The following example will take advantage of Cloud Storage to read a remote image and pass it to ML Kit for processing on the cloud. Once processed, the Vision API returns an array of different recognition responses containing data such as the landmark name and location. Each response also has a confidence threshold, which indicates how confident the model is about the response.
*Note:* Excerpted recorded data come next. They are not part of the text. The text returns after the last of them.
One subsystem of AGORA2 Escherichia coli TW09098, a genome-scale metabolic model of Escherichia coli TW09098, version 2.01: 77 reactions and 47 genes.

1. 2,3-Cyclic UMP 3-nucleotidohydrolase, EC 3.1.4.16
   2,3-cyclic UMP(1-) + Water => 3-UMP(2-) + proton  (cytosol)
   Genes: ECTW09098_RS01085

2. 2,3-Cyclic CMP 3-nucleotidohydrolase, EC 3.1.4.16
   2,3-Cyclic CMP + Water => 3-cmp + proton  (cytosol)
   Genes: ECTW09098_RS01085

3. 2,3-Cyclic AMP 3-nucleotidohydrolase, EC 3.1.4.16
   2,3-Cyclic AMP + Water => 3-AMP(2-) + proton  (cytosol)
   Genes: ECTW09098_RS01085

4. 2,3-Cyclic GMP 3-nucleotidohydrolase, EC 3.1.4.16
   2,3-Cyclic GMP + Water => 3-GMP + proton  (cytosol)
   Genes: ECTW09098_RS01085

5. Adenylate Kinase, EC 2.7.4.3
   AMP + ATP <=> 2 ADP  (cytosol)
   Genes: 1005519.3.686_17.peg

6. adenylate kinase (Inorganic triphosphate), EC 2.7.4.3
   AMP + triphosphate(5-) <=> ADP + Diphosphate  (cytosol)
   Genes: ECTW09098_RS22415

7. Adentylate Kinase (GTP), EC 2.7.4.10, 2.7.4.4
   AMP + GTP <=> ADP + GDP  (cytosol)
   Genes: 1005519.3.686_17.peg

8. Adenylate Cyclase, EC 4.6.1.1
   ATP => 3,5-cyclic AMP(1-) + Diphosphate  (cytosol)
   Genes: (ECTW09098_RS03180 or ECTW09098_RS07160) or (ECTW09098_RS07160 or ECTW09098_RS03180)

9. ADPribose Diphosphatase, EC 3.6.1.13
   ADPribose + Water => AMP + 2 proton + alpha-D-Ribose 5-phosphate  (cytosol)
   Genes: ECTW09098_RS07230

10. AMP nucleosidase, EC 3.2.2.4
   AMP + Water => Adenine + alpha-D-Ribose 5-phosphate  (cytosol)
   Genes: ECTW09098_RS12870

11. adenine deaminase, EC 3.5.4.2
   Adenine + Water + proton => Hypoxanthine + Ammonium  (cytosol)
   Genes: ECTW09098_RS03840

12. hypoxanthine dehydrogenase, EC 1.17.1.4
   Water + Hypoxanthine + Nicotinamide adenine dinucleotide => proton + Nicotinamide adenine dinucleotide - reduced + Xanthine  (cytosol)
   Genes: ECTW09098_RS23420 or ECTW09098_RS08085 or ECTW09098_RS08080 or ECTW09098_RS08075

13. Purine-Nucleoside Phosphorylase (Xanthosine), EC 2.4.2.-, 2.4.2.1
   hydrogenphosphate + xanthosine <=> alpha-D-Ribose 1-phosphate + Xanthine  (cytosol)
   Genes: ECTW09098_RS25015

14. Purine-Nucleoside Phosphorylase (Adenosine), EC 2.4.2.1
   Adenosine + hydrogenphosphate <=> Adenine + alpha-D-Ribose 1-phosphate  (cytosol)
   Genes: ECTW09098_RS25015

15. Ap4A hydrolase, EC 3.6.1.41
   P(1),P(4)-bis(5-adenosyl) tetraphosphate(4-) + Water => 2 ADP + 2 proton  (cytosol)
   Genes: ECTW09098_RS24680

16. 3, 5-Bisphosphate Nucleotidase, EC 3.1.3.7, 3.1.3.97
   Water + adenosine 3,5-bismonophosphate(4-) => AMP + hydrogenphosphate  (cytosol)
   Genes: ECTW09098_RS01080

17. ATPcytidine 5-Phosphotransferase, EC 2.7.1.213, 2.7.1.48
   ATP + Cytidine => ADP + CMP + proton  (cytosol)
   Genes: ECTW09098_RS12460

18. cytidine kinase (GTP), EC 2.7.1.213, 2.7.1.48
   Cytidine + GTP => CMP + GDP + proton  (cytosol)
   Genes: ECTW09098_RS12460

19. Cytidylate Kinase (CMP), EC 2.7.4.14, 2.7.4.25
   ATP + CMP <=> ADP + CDP  (cytosol)
   Genes: ECTW09098_RS20115

20. adenylate kinase (CTP)
   AMP + CTP <=> ADP + CDP  (cytosol)
   Genes: 1005519.3.686_17.peg

21. Nucleoside-Diphosphate Kinase (ATP:CDP), EC 2.7.4.6
   ATP + CDP <=> ADP + CTP  (cytosol)
   Genes: ECTW09098_RS09685

22. dCTP deaminase, EC 3.5.4.13
   CTP + Water + proton => Ammonium + UTP  (cytosol)
   Genes: ECTW09098_RS12465

23. CTP Synthase (NH3), EC 6.3.4.2
   ATP + Ammonium + UTP => ADP + CTP + 2 proton + hydrogenphosphate  (cytosol)
   Genes: ECTW09098_RS08535

24. ribonucleoside-triphosphate reductase (CTP), EC 1.17.4.2
   CTP + Reduced thioredoxin => dCTP + Water + Oxidized thioredoxin  (cytosol)
   Genes: ECTW09098_RS00975

25. adenylate kinase (dCTP)
   AMP + dCTP <=> ADP + dCDP  (cytosol)
   Genes: 1005519.3.686_17.peg

26. Cytidylate Kinase (dCMP), EC 2.7.4.13, 2.7.4.14, 2.7.4.25
   ATP + dCMP <=> ADP + dCDP  (cytosol)
   Genes: ECTW09098_RS20115

27. Nucleoside-Diphosphate Kinase (ATP:dCDP), EC 2.7.4.6
   ATP + dCDP <=> ADP + dCTP  (cytosol)
   Genes: ECTW09098_RS09685

28. dCTP deaminase, EC 3.5.4.13
   dCTP + Water + proton => dUTP + Ammonium  (cytosol)
   Genes: ECTW09098_RS12465

29. adenylate kinase (dUTP)
   AMP + dUTP <=> ADP + dUDP  (cytosol)
   Genes: 1005519.3.686_17.peg

30. Nucleoside-Diphosphate Kinase (ATP:dUDP), EC 2.7.4.6
   ATP + dUDP <=> ADP + dUTP  (cytosol)
   Genes: ECTW09098_RS09685

31. UTPcytidine 5-phosphotransferase, EC 2.7.1.48
   Cytidine + UTP => CMP + proton + UDP  (cytosol)
   Genes: ECTW09098_RS12460

32. Nucleoside-Diphosphate Kinase (ATP:UDP), EC 2.7.4.6
   ATP + UDP <=> ADP + UTP  (cytosol)
   Genes: 1005519.3.3335_16.peg

33. ribonucleoside-triphosphate reductase (UTP), EC 1.17.4.2
   Reduced thioredoxin + UTP => dUTP + Water + Oxidized thioredoxin  (cytosol)
   Genes: ECTW09098_RS00975

34. Uridine triphosphate:AMP phosphotransferase, EC 2.7.4.10
   AMP + UTP <=> ADP + UDP  (cytosol)
   Genes: 1005519.3.686_17.peg

35. Ribonucleoside-Diphosphate Reductase (CDP), EC 1.17.4.1
   CDP + Reduced thioredoxin => dCDP + Water + Oxidized thioredoxin  (cytosol)
   Genes: ECTW09098_RS11325 or (ECTW09098_RS09040 and ECTW09098_RS09045 and ECTW09098_RS09050) or ECTW09098_RS11330

36. Deoxyguanylate Kinase (dGMP:ATP), EC 2.7.4.12, 2.7.4.13, 2.7.4.8
   ATP + dGMP <=> ADP + dGDP  (cytosol)
   Genes: ECTW09098_RS04140 or ECTW09098_RS01665

37. adenylate kinase (dGTP)
   AMP + dGTP <=> ADP + dGDP  (cytosol)
   Genes: 1005519.3.686_17.peg

38. Nucleoside-Diphosphate Kinase (ATP:dGDP), EC 2.7.4.6
   ATP + dGDP <=> ADP + dGTP  (cytosol)
   Genes: ECTW09098_RS09685

39. Deoxyuridine Kinase (ATP:Deoxyuridine), EC 2.7.1.145, 2.7.1.21
   ATP + Deoxyuridine => ADP + dUMP + proton  (cytosol)
   Genes: ECTW09098_RS17165

40. Thymidylate Synthase, EC 2.1.1.45
   dUMP + 5,10-Methylenetetrahydrofolate => 7,8-Dihydrofolate + dTMP  (cytosol)
   Genes: 1005519.3.3637_20.peg

41. DTMP Kinase, EC 2.7.4.12, 2.7.4.13, 2.7.4.9
   ATP + dTMP => ADP + dTDP  (cytosol)
   Genes: ECTW09098_RS18325

42. adenylate kinase (dTTP)
   AMP + dTTP <=> ADP + dTDP  (cytosol)
   Genes: 1005519.3.686_17.peg

43. Nucleoside-Diphosphate Kinase (ATP:dTDP), EC 2.7.4.6
   ATP + dTDP <=> ADP + dTTP  (cytosol)
   Genes: ECTW09098_RS09685

44. Deoxyuridine Phosphorylase, EC 2.4.2.1, 2.4.2.2, 2.4.2.3, 2.4.2.4
   Deoxyuridine + hydrogenphosphate <=> 2-Deoxy-D-ribose 1-phosphate + uracil  (cytosol)
   Genes: ECTW09098_RS25015

45. guanosine-5-triphosphate,3-diphosphate diphosphatase, EC 3.6.1.40
   Guanosine 3-diphosphate 5-triphosphate + Water => proton + hydrogenphosphate + Guanosine 3,5-bis(diphosphate)  (cytosol)
   Genes: ECTW09098_RS03320

46. guanosine-3,5-bis(diphosphate) 3-diphosphatase, EC 3.1.7.2
   Water + Guanosine 3,5-bis(diphosphate) => GDP + Diphosphate  (cytosol)
   Genes: ECTW09098_RS04130 or ECTW09098_RS08515

47. Inosine hydrolase, EC 3.2.2.8
   Water + Inosine => Hypoxanthine + D-ribose  (cytosol)
   Genes: ECTW09098_RS11635 or ECTW09098_RS24790

48. Nucleoside-Diphosphate Kinase (ATP:GDP), EC 2.7.4.6
   ATP + GDP <=> ADP + GTP  (cytosol)
   Genes: ECTW09098_RS09685

49. 5-Nucleotidase (dAMP), EC 3.1.3.5, 3.1.3.89
   dAMP(2-) + Water => 2-deoxyadenosine + hydrogenphosphate  (cytosol)
   Genes: ECTW09098_RS22385

50. Deoxyadenosine Deaminase, EC 3.5.4.4
   2-deoxyadenosine + Water + proton => Deoxyinosine + Ammonium  (cytosol)
   Genes: ECTW09098_RS14830

51. 5-Nucleotidase (AMP), EC 3.1.3.5
   AMP + Water => Adenosine + hydrogenphosphate  (cytosol)
   Genes: ECTW09098_RS22385

52. 5-Nucleotidase (dGMP), EC 3.1.3.5, 3.1.3.89
   dGMP + Water => Deoxyguanosine + hydrogenphosphate  (cytosol)
   Genes: ECTW09098_RS22385

53. Ribonucleoside-Diphosphate Reductase (ADP), EC 1.17.4.1
   ADP + Reduced thioredoxin => dADP + Water + Oxidized thioredoxin  (cytosol)
   Genes: ECTW09098_RS11325 or (ECTW09098_RS09040 and ECTW09098_RS09050 and ECTW09098_RS09045) or ECTW09098_RS11330

54. adenylate kinase (dATP)
   AMP + dATP <=> ADP + dADP  (cytosol)
   Genes: 1005519.3.686_17.peg

55. guanylate kinase (GMPdATP), EC 2.7.4.8
   dATP + GMP <=> dADP + GDP  (cytosol)
   Genes: ECTW09098_RS01665 or ECTW09098_RS04140

56. Nucleoside-Diphosphate Kinase (ATP:dADP), EC 2.7.4.6
   ATP + dADP <=> ADP + dATP  (cytosol)
   Genes: ECTW09098_RS09685

57. ATP:AMP Phosphotransferase Ec:2.7.4.11
   ATP + dAMP(2-) <=> ADP + dADP  (cytosol)
   Genes: ECTW09098_RS22415

58. Ribonucleoside-Diphosphate Reductase (GDP), EC 1.17.4.1
   GDP + Reduced thioredoxin => dGDP + Water + Oxidized thioredoxin  (cytosol)
   Genes: ECTW09098_RS11325 or (ECTW09098_RS09045 and ECTW09098_RS09050 and ECTW09098_RS09040) or ECTW09098_RS11330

Assuming we have a landmark JPG image called london-eye.jpg in the projects Cloud Storage bucket, we can write the file to the local device which can then be passed to the processor:

import vision, { firebase } from '@react-native-firebase/ml-vision';

async function processImage() {
  // Create a local file location in the documents directory of the device
  const localFile = `${firebase.utils.FilePath.DOCUMENT_DIRECTORY}/landmark.jpg`;
  
  // Save the remote image to the device
  await firebase.storage().ref('london-eye.jpg').writeToFile(localFile);
  
  // Using the local file, process the image on the cloud image processor
  const processed = await vision().cloudLandmarkRecognizerProcessImage(localFile);
  
  processed.forEach((response) => {
    console.log('Landmark: ', response.landmark);
    console.log('Confidence: ', response.confidence);
  });
}

Each processed response is an instance of a VisionLandmark, which contains all of the information required about the particular image. If your processed response is an empty array, then ML Kit Vision has not been able to identify any landmark.